Depuis le début de notre engagement au Mali, puis dans la bande sahélo-saharienne, il est plus qu’évident que ces opérations ont vocation à durer, contrairement à ce qu’avait initialement annoncé le Président de la République.
Cela dit, il est impératif de prendre en compte la dualité des enjeux de ces OPEX. Nous ne remettons nullement en cause le prolongement de l’opération Barkhane face aux risques d’expansion du terrorisme dans toute l’Afrique, mais il faut bien comprendre que cet engagement implique des investissements humains et capacitaires importants. Faute de moyens, les risques peuvent être très lourds pour les hommes sur le terrain.

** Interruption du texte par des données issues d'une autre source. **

A KEGG organism pathway
Organism: Streptococcus pneumoniae TIGR4 (virulent serotype 4) (Prokaryotes > Bacteria > Bacilli > Streptococcus)

## Reactions
  Choline => Choline phosphate. ATP + Choline <=> ADP + Choline phosphate (R01021, EC 2.7.1.32). Catalysed by choline kinase: pck (SP_1269).
  Choline phosphate => CDP-choline. CTP + Choline phosphate <=> Diphosphate + CDP-choline (R01890, EC 2.7.7.15). Catalysed by choline-phosphate cytidylyltransferase: licC (SP_1267).
  CDP-choline + (FucNAc4N)1 (GalNAc)2 (Glc)1 (Rib-ol)1 (P)1 (PP-Und)1 => (Cho)1 (FucNAc4N)1 (GalNAc)2 (Glc)1 (Rib-ol)1 (P)2 (PP-Und)1. CDP-choline + G13199 <=> CMP + G13200 (R12821, EC 2.7.8.-). Catalysed by lipopolysaccharide cholinephosphotransferase: licD1 (SP_1273).
  (Cho)1 (FucNAc4N)1 (GalNAc)2 (Glc)1 (Rib-ol)1 (P)2 (PP-Und)1 + CDP-choline => (Cho)2 (FucNAc4N)1 (GalNAc)2 (Glc)1 (Rib-ol)1 (P)3 (PP-Und)1. CDP-choline + G13200 <=> CMP + G13201 (R12822, EC 2.7.8.-). Catalysed by teichoic acid cholinephosphotransferase: licD2 (SP_1274).
  (Cho)2 (FucNAc4N)1 (GalNAc)2 (Glc)1 (Rib-ol)1 (P)3 (PP-Und)1 => (Cho)4 (FucNAc4N)2 (GalNAc)4 (Glc)2 (Rib-ol)2 (*)1 (P)6 (PP-Und)1. n G13201 <=> (n-1) di-trans,poly-cis-Undecaprenyl diphosphate + G13202 (R12823, EC 2.4.1.-). Catalysed by teichoic acid polymerase: SP_1364.
  alpha-Glc-DAG + (Cho)4 (FucNAc4N)2 (GalNAc)4 (Glc)2 (Rib-ol)2 (*)1 (P)6 (PP-Und)1 => (Cho)4 (DAG)1 (FucNAc4N)2 (GalNAc)4 (Glc)3 (Rib-ol)2 (*)1 (P)6. G13202 + alpha-Glc-DAG <=> G13203 + di-trans,poly-cis-Undecaprenyl diphosphate (R12905). Catalysed by lipoteichoic acid ligase: SP_1893.
  di-trans,poly-cis-Undecaprenyl diphosphate => di-trans,poly-cis-Undecaprenyl phosphate. di-trans,poly-cis-Undecaprenyl diphosphate + H2O <=> di-trans,poly-cis-Undecaprenyl phosphate + Orthophosphate (R05627, EC 3.6.1.27). Catalysed by undecaprenyl-diphosphatase: bacA (SP_0457).
  D-Alanine + (DAG)1 (Glc)2 (GlcNAc)1 (Gro)2 (*)1 (P)2 => (Ala)1 (DAG)1 (Glc)2 (GlcNAc)1 (Gro)2 (*)1 (P)2. ATP + D-Alanine + G13185 <=> AMP + Diphosphate + G13186 (R12812, EC 6.1.1.13). Catalysed by D-alanine--poly(phosphoribitol) ligase subunit 1: dltA (SP_2176); membrane protein involved in D-alanine export: dltB (SP_2175); D-alanine transfer protein: dltD (SP_2173); D-alanine--poly(phosphoribitol) ligase subunit 2: dltC (SP_2174).
  D-Alanine + (DAG)1 (Gal)2 (Glc)1 (Gro)2 (*)1 (P)2 => (Ala)1 (DAG)1 (Gal)2 (Glc)1 (Gro)2 (*)1 (P)2. ATP + D-Alanine + G13192 <=> AMP + Diphosphate + G13193 (R12904, EC 6.1.1.13). Catalysed by D-alanine--poly(phosphoribitol) ligase subunit 1: dltA; membrane protein involved in D-alanine export: dltB; D-alanine transfer protein: dltD; D-alanine--poly(phosphoribitol) ligase subunit 2: dltC.
  di-trans,poly-cis-Undecaprenyl phosphate + UDP-AATGal => (FucNAc4N)1 (PP-Und)1. UDP-AATGal + di-trans,poly-cis-Undecaprenyl phosphate <=> G13195 + UMP (R12816, EC 2.7.8.-). Catalysed by AATGal transferase: SP_1838.
  UDP-D-glucose + (FucNAc4N)1 (PP-Und)1 => (FucNAc4N)1 (Glc)1 (PP-Und)1. UDP-D-glucose + G13195 <=> UDP + G13196 (R12817, EC 2.4.1.-). Catalysed by teichoic acid beta-1,3-glucosyltransferase: SP_0102.
  CDP-ribitol + (FucNAc4N)1 (Glc)1 (PP-Und)1 => (FucNAc4N)1 (Glc)1 (Rib-ol)1 (P)1 (PP-Und)1. CDP-ribitol + G13196 <=> CMP + G13197 (R12818). Catalysed by teichoic acid ribitol-phosphate transferase: licD3 (SP_1367).
  UDP-N-acetyl-D-galactosamine + (FucNAc4N)1 (Glc)1 (Rib-ol)1 (P)1 (PP-Und)1 => (FucNAc4N)1 (GalNAc)1 (Glc)1 (Rib-ol)1 (P)1 (PP-Und)1. UDP-N-acetyl-D-galactosamine + G13197 <=> UDP + G13198 (R12819, EC 2.4.1.-). Catalysed by teichoic acid N-acetylgalactosaminyltransferase: SP_1365.
  UDP-N-acetyl-D-galactosamine + (FucNAc4N)1 (GalNAc)1 (Glc)1 (Rib-ol)1 (P)1 (PP-Und)1 => (FucNAc4N)1 (GalNAc)2 (Glc)1 (Rib-ol)1 (P)1 (PP-Und)1. UDP-N-acetyl-D-galactosamine + G13198 <=> UDP + G13199 (R12820, EC 2.4.1.-). Catalysed by teichoic acid N-acetylgalactosaminyltransferase: SP_1366.
  D-Alanine + alpha-Glycosylated WTA => (Ala)1 (Glc)1 (GlcNAc)1 (Gro)2 (ManNAc)1 (*)1 (P)2 (PP-Und)1. ATP + D-Alanine + alpha-Glycosylated WTA <=> AMP + Diphosphate + G13180 (R12863, EC 6.1.1.13). Catalysed by D-alanine--poly(phosphoribitol) ligase subunit 1: dltA; membrane protein involved in D-alanine export: dltB; D-alanine transfer protein: dltD; D-alanine--poly(phosphoribitol) ligase subunit 2: dltC.
  D-Alanine + beta-Glycosylated WTA => (Ala)1 (Glc)1 (GlcNAc)1 (Gro)1 (ManNAc)1 (Rib-ol)2 (*)1 (P)3 (PP-Und)1. ATP + D-Alanine + beta-Glycosylated WTA <=> AMP + Diphosphate + G13171 (R12867, EC 6.1.1.13). Catalysed by D-alanine--poly(phosphoribitol) ligase subunit 1: dltA; membrane protein involved in D-alanine export: dltB; D-alanine transfer protein: dltD; D-alanine--poly(phosphoribitol) ligase subunit 2: dltC.
  D-Alanine + alpha-O-GlcNAcylated WTA => (Ala)1 (GlcNAc)2 (Gro)2 (ManNAc)1 (Rib-ol)1 (*)1 (P)3 (PP-Und)1. ATP + D-Alanine + alpha-O-GlcNAcylated WTA <=> AMP + Diphosphate + G13175 (R12871, EC 6.1.1.13). Catalysed by D-alanine--poly(phosphoribitol) ligase subunit 1: dltA; membrane protein involved in D-alanine export: dltB; D-alanine transfer protein: dltD; D-alanine--poly(phosphoribitol) ligase subunit 2: dltC.
  D-Alanine + beta-O-GlcNAcylated WTA => (Ala)1 (GlcNAc)2 (Gro)2 (ManNAc)1 (Rib-ol)1 (*)1 (P)3 (PP-Und)1. ATP + D-Alanine + beta-O-GlcNAcylated WTA <=> AMP + Diphosphate + G13177 (R12873, EC 6.1.1.13). Catalysed by D-alanine--poly(phosphoribitol) ligase subunit 1: dltA; membrane protein involved in D-alanine export: dltB; D-alanine transfer protein: dltD; D-alanine--poly(phosphoribitol) ligase subunit 2: dltC.
  D-Alanine + (GlcNAc)2 (Gro)2 (ManNAc)1 (Rib-ol)1 (*)1 (P)3 (PP-Und)1 => (Ala)1 (GlcNAc)2 (Gro)2 (ManNAc)1 (Rib-ol)1 (*)1 (P)3 (PP-Und)1. ATP + D-Alanine + G13178 <=> AMP + Diphosphate + G13179 (R12875, EC 6.1.1.13). Catalysed by D-alanine--poly(phosphoribitol) ligase subunit 1: dltA; membrane protein involved in D-alanine export: dltB; D-alanine transfer protein: dltD; D-alanine--poly(phosphoribitol) ligase subunit 2: dltC.
  UDP-N-acetyl-alpha-D-glucosamine => UDP-2-acetamido-4-dehydro-2,6-dideoxyglucose. UDP-N-acetyl-alpha-D-glucosamine <=> UDP-2-acetamido-4-dehydro-2,6-dideoxyglucose + H2O (R10266, EC 4.2.1.135). Catalysed by UDP-N-acetylglucosamine 4,6-dehydratase: SP_0103.
  UDP-2-acetamido-4-dehydro-2,6-dideoxyglucose => UDP-AATGal. UDP-2-acetamido-4-dehydro-2,6-dideoxyglucose + L-Glutamate <=> UDP-AATGal + 2-Oxoglutarate (R12906, EC 2.6.1.-). Catalysed by UDP-4-amino-4,6-dideoxy-N-acetyl-beta-L-altrosamine / UDP-2-acetamido-4-dehydro-2,6-dideoxyglucose transaminase: SP_1837.
  UDP-D-glucose + 1,2-Diacyl-sn-glycerol => alpha-Glc-DAG. UDP-D-glucose + 1,2-Diacyl-sn-glycerol <=> UDP + alpha-Glc-DAG (R12902, EC 2.4.1.337). Catalysed by 1,2-diacylglycerol 3-alpha-glucosyltransferase: SP_1076.
  UDP-D-galactose + alpha-Glc-DAG => GalGlc-DAG. UDP-D-galactose + alpha-Glc-DAG <=> UDP + GalGlc-DAG (R12903, EC 2.4.1.-). Catalysed by 1,2-diacylglycerol-3-alpha-glucose alpha-1,2-galactosyltransferase: cpoA (SP_1075).

## Other genes on the map
  SP_1368: psr protein [K01005; EC 2.7.8.-]
  SP_1942: putative transcriptional regulator [K01005; EC 2.7.8.-]

The pathway described above: Teichoic acid biosynthesis - Streptococcus pneumoniae TIGR4 (virulent serotype 4)
KEGG pathway spn00552
Class: Metabolism > Glycan biosynthesis and metabolism

Teichoic acids (TAs) are a class of cell surface glycopolymers found in the cell wall of Gram-positive bacteria. They are anionic polymers consisting of glycerol phosphate (GroP) or ribitol phosphate (RboP) repeat units linked by phosphodiester bonds. There are two types of teichoic acids: wall teichoic acid (WTA), which is attached to peptidoglycan by a disaccharide linkage unit, and lipoteichoic acid (LTA), which is attached to the plasma membrane by the Glc-DAG anchor. The repat units of both WTA and LTA may further be modified by glycosyl residues and/or D-alanine esters, generating structural variations.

D’abord, le prolongement de ces OPEX nécessite de pouvoir assurer un turnover, avec des hommes suffisamment entraînés mais aussi, il ne faut pas le négliger, suffisamment reposés, et cela même si nous engageons des retraits progressifs de Centrafrique.
Ensuite, cette action nous conduit à adopter une véritable politique de maintien en condition opérationnelle. Le vieillissement ainsi que l’usure des matériels et des équipements sont fortement accélérés par une faible disponibilité, accélération encore renforcée par la multiplication des théâtres d’engagement, par les conditions extrêmes liées aux conditions climatiques et par un état d’usage avancé, ce qui réduit la marge de régénération et augmente à terme les coûts.
L’attrition des matériels est telle qu’elle peut altérer nos capacités opérationnelles et a un impact important sur les conditions d’entraînement.
Le chef d’état-major des armées, Pierre de Villiers, déclarait le 21 mai dernier : « Sans moyens financiers supplémentaires pour régénérer ces matériels, et compte tenu de leur âge, le maintien du niveau d’engagement actuel se traduirait à court terme par une diminution rapide de plusieurs parcs, dont ceux des avions de transport tactique et de patrouille maritime, des hélicoptères de manœuvre et des véhicules blindés. Sans moyens financiers supplémentaires pour l’entretien des matériels, nous mettons en danger notre personnel. »
De fait, monsieur le ministre, nous ne pouvons que nous féliciter de voir que, sur toute la période, 88 milliards d’euros seront consacrés aux équipements, auxquels s’ajoutent 500 millions d’euros qui seront uniquement dédiés à la régénération des matériels. Ces efforts témoignent de la prise en compte de cette priorité ; c’est une excellente nouvelle.
Par ailleurs, j’évoquerai la diminution des déflations en termes de ressources humaines.
La réduction nette des effectifs ne portera que sur 6 918 postes, et non plus sur les 33 000 prévus, dont 10 000 étaient imputables à la loi de programmation. Ce retour en arrière est une sage décision, qui repose aussi sur la réalité. Du reste, nous savions tous déjà, à l’époque, que ces suppressions de postes n’étaient pas tenables. La politique de gestion des ressources humaines et l’objectif d’efficacité imposent une prévision à long terme. Celle-ci ne souffre aucun revirement trop brutal, sous peine de déstabiliser l’institution et d’altérer directement nos capacités d’engagement.
La hausse de crédits prévue dans ce projet de loi sera largement consacrée au financement d’une masse salariale qui doit, elle aussi, être proportionnelle à nos besoins.
En tant que membres de la commission des affaires étrangères, de la défense et des forces armées, nous saluons les hausses de crédits et l’affectation de ces derniers. Néanmoins, ce qui prime pour nous, c’est une sanctuarisation effective et une programmation sincère. Sur ce point, le travail de nos deux collègues Jean-Pierre Raffarin et Dominique de Legge, qui est exemplaire et doit être pris en compte, nous conduira à émettre un vote favorable. Les clauses de sauvegarde intégrées au texte sont primordiales. Les garanties et la sanctuarisation réelle des crédits sont les gages d’un soutien concret à nos armées.
L’une des forces de la Haute Assemblée, c’est, me semble-t-il, d’améliorer et de renforcer ce qui peut l’être et de favoriser la responsabilité collective.